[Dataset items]
.....

Pathway: Fatty acid metabolism - Sulfurimonas denitrificans
KEGG pathway tdn01212
Organism: Sulfurimonas denitrificans (Prokaryotes > Bacteria > Campylobacterota > Sulfurimonas)
Class: Pathway map

Fatty acid biosynthesis, elongation (module M00083, complete in this genome)
(1) Acetyl-[acyl-carrier protein] + Malonyl-[acyl-carrier protein] => Acetoacetyl-[acp]. Acetyl-[acyl-carrier protein] + Malonyl-[acyl-carrier protein] <=> Acetoacetyl-[acp] + CO2 + Acyl-carrier protein (R04355, EC 2.3.1.179). Catalysed by 3-oxoacyl-[acyl-carrier-protein] synthase II: Suden_1609.
(2) Acetoacetyl-[acp] => (3R)-3-Hydroxybutanoyl-[acyl-carrier protein]. (3R)-3-Hydroxybutanoyl-[acyl-carrier protein] + NADP+ <=> Acetoacetyl-[acp] + NADPH + H+ (R04533, EC 1.1.1.100). Catalysed by 3-oxoacyl-[acyl-carrier protein] reductase: Suden_1613.
(3) (3R)-3-Hydroxybutanoyl-[acyl-carrier protein] => But-2-enoyl-[acyl-carrier protein]. (3R)-3-Hydroxybutanoyl-[acyl-carrier protein] <=> But-2-enoyl-[acyl-carrier protein] + H2O (R04428, EC 4.2.1.59). Catalysed by 3-hydroxyacyl-[acyl-carrier-protein] dehydratase: Suden_1462.
(4) But-2-enoyl-[acyl-carrier protein] => Butyryl-[acp]. Butyryl-[acp] + NAD+ <=> But-2-enoyl-[acyl-carrier protein] + NADH + H+ (R04429, EC 1.3.1.9). Catalysed by enoyl-[acyl-carrier protein] reductase I: Suden_1751. Alternatively: Butyryl-[acp] + NADP+ <=> But-2-enoyl-[acyl-carrier protein] + NADPH + H+ (R04430, EC 1.3.1.10). Catalysed by enoyl-[acyl-carrier protein] reductase I: Suden_1751.
(5) Butyryl-[acp] + Malonyl-[acyl-carrier protein] => 3-Oxohexanoyl-[acp]. Butyryl-[acp] + Malonyl-[acyl-carrier protein] <=> 3-Oxohexanoyl-[acp] + CO2 + Acyl-carrier protein (R04952, EC 2.3.1.179). Catalysed by 3-oxoacyl-[acyl-carrier-protein] synthase II: Suden_1609.
(6) 3-Oxohexanoyl-[acp] => (3R)-3-Hydroxyhexanoyl-[acyl-carrier protein]. (3R)-3-Hydroxyhexanoyl-[acyl-carrier protein] + NADP+ <=> 3-Oxohexanoyl-[acp] + NADPH + H+ (R04953, EC 1.1.1.100). Catalysed by 3-oxoacyl-[acyl-carrier protein] reductase: Suden_1613.
(7) (3R)-3-Hydroxyhexanoyl-[acyl-carrier protein] => trans-Hex-2-enoyl-[acp]. (3R)-3-Hydroxyhexanoyl-[acyl-carrier protein] <=> trans-Hex-2-enoyl-[acp] + H2O (R04954, EC 4.2.1.59). Catalysed by 3-hydroxyacyl-[acyl-carrier-protein] dehydratase: Suden_1462.
(8) trans-Hex-2-enoyl-[acp] => Hexanoyl-[acp]. Hexanoyl-[acp] + NAD+ <=> trans-Hex-2-enoyl-[acp] + NADH + H+ (R04955, EC 1.3.1.9). Catalysed by enoyl-[acyl-carrier protein] reductase I: Suden_1751. Alternatively: Hexanoyl-[acp] + NADP+ <=> trans-Hex-2-enoyl-[acp] + NADPH + H+ (R04956, EC 1.3.1.10). Catalysed by enoyl-[acyl-carrier protein] reductase I: Suden_1751.
(9) Hexanoyl-[acp] + Malonyl-[acyl-carrier protein] => 3-Oxooctanoyl-[acp]. Hexanoyl-[acp] + Malonyl-[acyl-carrier protein] <=> 3-Oxooctanoyl-[acp] + CO2 + Acyl-carrier protein (R04957, EC 2.3.1.179). Catalysed by 3-oxoacyl-[acyl-carrier-protein] synthase II: Suden_1609.
(10) 3-Oxooctanoyl-[acp] => (3R)-3-Hydroxyoctanoyl-[acyl-carrier protein]. (3R)-3-Hydroxyoctanoyl-[acyl-carrier protein] + NADP+ <=> 3-Oxooctanoyl-[acp] + NADPH + H+ (R04536, EC 1.1.1.100). Catalysed by 3-oxoacyl-[acyl-carrier protein] reductase: Suden_1613.
(11) (3R)-3-Hydroxyoctanoyl-[acyl-carrier protein] => trans-Oct-2-enoyl-[acp]. (3R)-3-Hydroxyoctanoyl-[acyl-carrier protein] <=> trans-Oct-2-enoyl-[acp] + H2O (R04537, EC 4.2.1.59). Catalysed by 3-hydroxyacyl-[acyl-carrier-protein] dehydratase: Suden_1462.
(12) trans-Oct-2-enoyl-[acp] => Octanoyl-[acp]. Octanoyl-[acp] + NAD+ <=> trans-Oct-2-enoyl-[acp] + NADH + H+ (R04958, EC 1.3.1.9). Catalysed by enoyl-[acyl-carrier protein] reductase I: Suden_1751. Alternatively: Octanoyl-[acp] + NADP+ <=> trans-Oct-2-enoyl-[acp] + NADPH + H+ (R04959, EC 1.3.1.10). Catalysed by enoyl-[acyl-carrier protein] reductase I: Suden_1751.
(13) Octanoyl-[acp] + Malonyl-[acyl-carrier protein] => 3-Oxodecanoyl-[acp]. Octanoyl-[acp] + Malonyl-[acyl-carrier protein] <=> 3-Oxodecanoyl-[acp] + CO2 + Acyl-carrier protein (R04960, EC 2.3.1.179). Catalysed by 3-oxoacyl-[acyl-carrier-protein] synthase II: Suden_1609.
(14) 3-Oxodecanoyl-[acp] => (3R)-3-Hydroxydecanoyl-[acyl-carrier protein]. (3R)-3-Hydroxydecanoyl-[acyl-carrier protein] + NADP+ <=> 3-Oxodecanoyl-[acp] + NADPH (R04534, EC 1.1.1.100). Catalysed by 3-oxoacyl-[acyl-carrier protein] reductase: Suden_1613.
(15) (3R)-3-Hydroxydecanoyl-[acyl-carrier protein] => trans-Dec-2-enoyl-[acp]. (3R)-3-Hydroxydecanoyl-[acyl-carrier protein] <=> trans-Dec-2-enoyl-[acp] + H2O (R04535, EC 4.2.1.59). Catalysed by 3-hydroxyacyl-[acyl-carrier-protein] dehydratase: Suden_1462.
(16) trans-Dec-2-enoyl-[acp] => Decanoyl-[acp]. Decanoyl-[acp] + NAD+ <=> trans-Dec-2-enoyl-[acp] + NADH + H+ (R04961, EC 1.3.1.9). Catalysed by enoyl-[acyl-carrier protein] reductase I: Suden_1751. Alternatively: Decanoyl-[acp] + NADP+ <=> trans-Dec-2-enoyl-[acp] + NADPH + H+ (R04962, EC 1.3.1.10). Catalysed by enoyl-[acyl-carrier protein] reductase I: Suden_1751.
(17) Decanoyl-[acp] + Malonyl-[acyl-carrier protein] => 3-Oxododecanoyl-[acp]. Decanoyl-[acp] + Malonyl-[acyl-carrier protein] <=> 3-Oxododecanoyl-[acp] + CO2 + Acyl-carrier protein (R04963, EC 2.3.1.179). Catalysed by 3-oxoacyl-[acyl-carrier-protein] synthase II: Suden_1609.
(18) 3-Oxododecanoyl-[acp] => (3R)-3-Hydroxydodecanoyl-[acyl-carrier protein]. (3R)-3-Hydroxydodecanoyl-[acyl-carrier protein] + NADP+ <=> 3-Oxododecanoyl-[acp] + NADPH + H+ (R04964, EC 1.1.1.100). Catalysed by 3-oxoacyl-[acyl-carrier protein] reductase: Suden_1613.
(19) (3R)-3-Hydroxydodecanoyl-[acyl-carrier protein] => trans-Dodec-2-enoyl-[acp]. (3R)-3-Hydroxydodecanoyl-[acyl-carrier protein] <=> trans-Dodec-2-enoyl-[acp] + H2O (R04965, EC 4.2.1.59). Catalysed by 3-hydroxyacyl-[acyl-carrier-protein] dehydratase: Suden_1462.
(20) trans-Dodec-2-enoyl-[acp] => Dodecanoyl-[acyl-carrier protein]. Dodecanoyl-[acyl-carrier protein] + NAD+ <=> trans-Dodec-2-enoyl-[acp] + NADH + H+ (R04724, EC 1.3.1.9). Catalysed by enoyl-[acyl-carrier protein] reductase I: Suden_1751. Alternatively: Dodecanoyl-[acyl-carrier protein] + NADP+ <=> trans-Dodec-2-enoyl-[acp] + NADPH + H+ (R04725, EC 1.3.1.10). Catalysed by enoyl-[acyl-carrier protein] reductase I: Suden_1751.
(21) Dodecanoyl-[acyl-carrier protein] + Malonyl-[acyl-carrier protein] => 3-Oxotetradecanoyl-[acp]. Dodecanoyl-[acyl-carrier protein] + Malonyl-[acyl-carrier protein] <=> 3-Oxotetradecanoyl-[acp] + CO2 + Acyl-carrier protein (R04726, EC 2.3.1.179). Catalysed by 3-oxoacyl-[acyl-carrier-protein] synthase II: Suden_1609.
(22) 3-Oxotetradecanoyl-[acp] => (3R)-3-Hydroxytetradecanoyl-[acyl-carrier protein]. (3R)-3-Hydroxytetradecanoyl-[acyl-carrier protein] + NADP+ <=> 3-Oxotetradecanoyl-[acp] + NADPH + H+ (R04566, EC 1.1.1.100). Catalysed by 3-oxoacyl-[acyl-carrier protein] reductase: Suden_1613.
(23) (3R)-3-Hydroxytetradecanoyl-[acyl-carrier protein] => trans-Tetradec-2-enoyl-[acp]. (3R)-3-Hydroxytetradecanoyl-[acyl-carrier protein] <=> trans-Tetradec-2-enoyl-[acp] + H2O (R04568, EC 4.2.1.59). Catalysed by 3-hydroxyacyl-[acyl-carrier-protein] dehydratase: Suden_1462.
(24) trans-Tetradec-2-enoyl-[acp] => Tetradecanoyl-[acp]. Tetradecanoyl-[acp] + NAD+ <=> trans-Tetradec-2-enoyl-[acp] + NADH + H+ (R04966, EC 1.3.1.9). Catalysed by enoyl-[acyl-carrier protein] reductase I: Suden_1751. Alternatively: Tetradecanoyl-[acp] + NADP+ <=> trans-Tetradec-2-enoyl-[acp] + NADPH + H+ (R04967, EC 1.3.1.10). Catalysed by enoyl-[acyl-carrier protein] reductase I: Suden_1751.
(25) Tetradecanoyl-[acp] + Malonyl-[acyl-carrier protein] => 3-Oxohexadecanoyl-[acp]. Tetradecanoyl-[acp] + Malonyl-[acyl-carrier protein] <=> 3-Oxohexadecanoyl-[acp] + CO2 + Acyl-carrier protein (R04968, EC 2.3.1.179). Catalysed by 3-oxoacyl-[acyl-carrier-protein] synthase II: Suden_1609.
(26) 3-Oxohexadecanoyl-[acp] => (3R)-3-Hydroxypalmitoyl-[acyl-carrier protein]. (3R)-3-Hydroxypalmitoyl-[acyl-carrier protein] + NADP+ <=> 3-Oxohexadecanoyl-[acp] + NADPH + H+ (R04543, EC 1.1.1.100). Catalysed by 3-oxoacyl-[acyl-carrier protein] reductase: Suden_1613.
(27) (3R)-3-Hydroxypalmitoyl-[acyl-carrier protein] => trans-Hexadec-2-enoyl-[acp]. (3R)-3-Hydroxypalmitoyl-[acyl-carrier protein] <=> trans-Hexadec-2-enoyl-[acp] + H2O (R04544, EC 4.2.1.59). Catalysed by 3-hydroxyacyl-[acyl-carrier-protein] dehydratase: Suden_1462.
(28) trans-Hexadec-2-enoyl-[acp] => Hexadecanoyl-[acp]. Hexadecanoyl-[acp] + NAD+ <=> trans-Hexadec-2-enoyl-[acp] + NADH + H+ (R04969, EC 1.3.1.9). Catalysed by enoyl-[acyl-carrier protein] reductase I: Suden_1751. Alternatively: Hexadecanoyl-[acp] + NADP+ <=> trans-Hexadec-2-enoyl-[acp] + NADPH + H+ (R04970, EC 1.3.1.10). Catalysed by enoyl-[acyl-carrier protein] reductase I: Suden_1751.

Fatty acid biosynthesis, initiation (module M00082, partly present)
(1) Acetyl-CoA => Malonyl-CoA. ATP + Acetyl-CoA + HCO3- <=> ADP + Orthophosphate + Malonyl-CoA (R00742, EC 6.4.1.2). Catalysed by acetyl-CoA carboxylase carboxyl transferase subunit alpha: Suden_1608; acetyl-CoA carboxylase carboxyl transferase subunit beta: Suden_1174.
(2) Malonyl-CoA => Malonyl-[acyl-carrier protein]. Malonyl-CoA + Acyl-carrier protein <=> CoA + Malonyl-[acyl-carrier protein] (R01626, EC 2.3.1.39). Catalysed by [acyl-carrier-protein] S-malonyltransferase: Suden_1393.
(3) From the substrate of step 1: Acetyl-CoA => Acetyl-[acyl-carrier protein]. Reaction R01624. No gene of this genome is placed on this step.
(4) Acetyl-[acyl-carrier protein] + Malonyl-[acyl-carrier protein] => Acetoacetyl-[acp]. Reaction R04355 (Suden_1609), as in step 1 of module M00083.
Alternative to steps 3-4: Acetyl-CoA + Malonyl-[acyl-carrier protein] => Acetoacetyl-[acp]. Acetyl-CoA + Malonyl-[acyl-carrier protein] <=> Acetoacetyl-[acp] + CoA + CO2 (R10707, EC 2.3.1.180). Catalysed by 3-oxoacyl-[acyl-carrier-protein] synthase III: Suden_1771.

Further reactions
Hexadecanoic acid => Palmitoyl-CoA. ATP + Hexadecanoic acid + CoA <=> AMP + Palmitoyl-CoA + Diphosphate (R01280, EC 6.2.1.3). Catalysed by long-chain-fatty-acid---CoA ligase: Suden_1232.
Hexadecanoyl-[acp] => 3-Oxostearoyl-[acp]. Hexadecanoyl-[acp] + Malonyl-[acyl-carrier protein] <=> 3-Oxostearoyl-[acp] + Acyl-carrier protein + CO2 (R07762, EC 2.3.1.179). Catalysed by 3-oxoacyl-[acyl-carrier-protein] synthase II: Suden_1609.
3-Oxostearoyl-[acp] => (3R)-3-Hydroxyoctadecanoyl-[acyl-carrier protein]. 3-Oxostearoyl-[acp] + NADPH + H+ <=> (3R)-3-Hydroxyoctadecanoyl-[acyl-carrier protein] + NADP+ (R07763, EC 1.1.1.100). Catalysed by 3-oxoacyl-[acyl-carrier protein] reductase: Suden_1613.
(3R)-3-Hydroxyoctadecanoyl-[acyl-carrier protein] => (2E)-Octadecenoyl-[acp]. (3R)-3-Hydroxyoctadecanoyl-[acyl-carrier protein] <=> (2E)-Octadecenoyl-[acp] + H2O (R07764, EC 2.3.1.-, 4.2.1.-). Catalysed by 3-hydroxyacyl-[acyl-carrier-protein] dehydratase: Suden_1462.
(2E)-Octadecenoyl-[acp] => Octadecanoyl-[acyl-carrier protein]. (2E)-Octadecenoyl-[acp] + NADH + H+ <=> Octadecanoyl-[acyl-carrier protein] + NAD+ (R07765, EC 1.3.1.9). Catalysed by enoyl-[acyl-carrier protein] reductase I: Suden_1751.

Modules complete in this genome
beta-Oxidation, acyl-CoA synthesis (M00086)
Fatty acid biosynthesis, elongation (M00083)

.....

WORK INSTRUCTIONS> Copy out, from the data above, every line holding the word "Hydroxyhexanoyl".

RESULT OF THIS TASK>
(6) 3-Oxohexanoyl-[acp] => (3R)-3-Hydroxyhexanoyl-[acyl-carrier protein]. (3R)-3-Hydroxyhexanoyl-[acyl-carrier protein] + NADP+ <=> 3-Oxohexanoyl-[acp] + NADPH + H+ (R04953, EC 1.1.1.100). Catalysed by 3-oxoacyl-[acyl-carrier protein] reductase: Suden_1613.
(7) (3R)-3-Hydroxyhexanoyl-[acyl-carrier protein] => trans-Hex-2-enoyl-[acp]. (3R)-3-Hydroxyhexanoyl-[acyl-carrier protein] <=> trans-Hex-2-enoyl-[acp] + H2O (R04954, EC 4.2.1.59). Catalysed by 3-hydroxyacyl-[acyl-carrier-protein] dehydratase: Suden_1462.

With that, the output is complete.